I have recently calmed down from a heartbreak...

Started to date late 2013. After first date and 10 days phone conversations he invited me to his place. As I haven't had a relationship before I was scared and asked him not to contact me anymore... However, as I lost someone 3 months prior to the 1st date with this guy and was very down I texted him back next day offering to try again...

It never worked afterwords...

On the second date I kissed him myself as I was physically drown to him. When we were going back home he said he will never get married and he always leaves girls due to his career commitments. I wasn't aware that he was making a point that I should not be expecting anything at all.
During our time in the cafe he was talking to me but analyzing boobs of another lady who sat next to us. I'm a petite girl, the lady had big boobs.
I kind of didn't take it seriously and ignored red flag that day.

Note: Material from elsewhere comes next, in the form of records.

Organism: Encephalitozoon cuniculi (strain GB-M1) (Microsporidian parasite)

Member: Ubiquitin-related modifier 1, gene URM1 (ECU03_0800), UniProt Q8SW42
  Location: Cytoplasm
  Function: Acts as a sulfur carrier required for 2-thiolation of mcm(5)S(2)U at tRNA wobble positions of cytosolic tRNA(Lys), tRNA(Glu) and tRNA(Gln). Serves as sulfur donor in tRNA 2-thiolation reaction by being thiocarboxylated (-COSH) at its C-terminus by the MOCS3 homolog UBA4. The sulfur is then transferred to tRNA to form 2-thiolation of mcm(5)S(2)U. Prior mcm(5) tRNA modification by the elongator complex is required for 2-thiolation. Also acts as a ubiquitin-like protein (UBL) that is covalently conjugated via an isopeptide bond to lysine residues of target proteins such as AHP1. The thiocarboxylated form serves as substrate for conjugation and oxidative stress specifically induces the formation of UBL-protein conjugates.
  Evidence for the pathway: by sequence model

Pathway: 5-methoxycarbonylmethyl-2-thiouridine-tRNA biosynthesis (trna modification) in Encephalitozoon cuniculi (strain GB-M1) (Microsporidian parasite).
Organism: Drosophila melanogaster

Receptors in cell-cell communication lists:
babo (Receptor protein serine/threonine kinase babo): listed by FlyPhoneDB, FlyPhoneDB2; TGF beta signaling pathway; high rank; annotation
put (Receptor protein serine/threonine kinase put): listed by FlyPhoneDB, FlyPhoneDB2; TGF beta signaling pathway; high rank; annotation
sax: listed by FlyPhoneDB, FlyPhoneDB2; TGF beta signaling pathway; high rank; annotation
tkv: listed by FlyPhoneDB, FlyPhoneDB2; TGF beta signaling pathway; high rank; annotation
wit: listed by FlyPhoneDB, FlyPhoneDB2; TGF beta signaling pathway; high rank; annotation
Ret: listed by FlyPhoneDB2; other; moderate rank; prediction

Ligand: mav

Between the 2nd and 3rd dates we spoke on the phone not as regularly as before and he wasn't enthusiastic. Then we had a 3rd date. We were having food when he asked what do I think about him. My reply was: "I hope it will work out and we could settle down together."
His reply: "Wow, at least you could say I dont know", for what I have answered that I was just honest. Didn't expect that he would start humiliating me straight away. I don't drink and he offered a bottle of wine (he doesnt drink either). Then he commented that I have eaten more than on the previous date and just stopped listening and started talking only about himself. While we were waiting for food he was analyzing boobs of another lady who was sitting next to our table. That's when I started to have some concerns. And kind of asked myself is he really serious about me at all? He also was afraid of any type of eye contact.
When we were going back he kind of touched me and actually asked if I was wet... That question killed me completely.
It was the first time that man actually touched me but I didnt expect to get this kind of question at all.
Then he commented that next time we would spend at his, leaving me with more fear...
The next day he didnt text me so I kind of texted myself. He replied saying he is in a good mood. I was pissed off that he didnt bother to text.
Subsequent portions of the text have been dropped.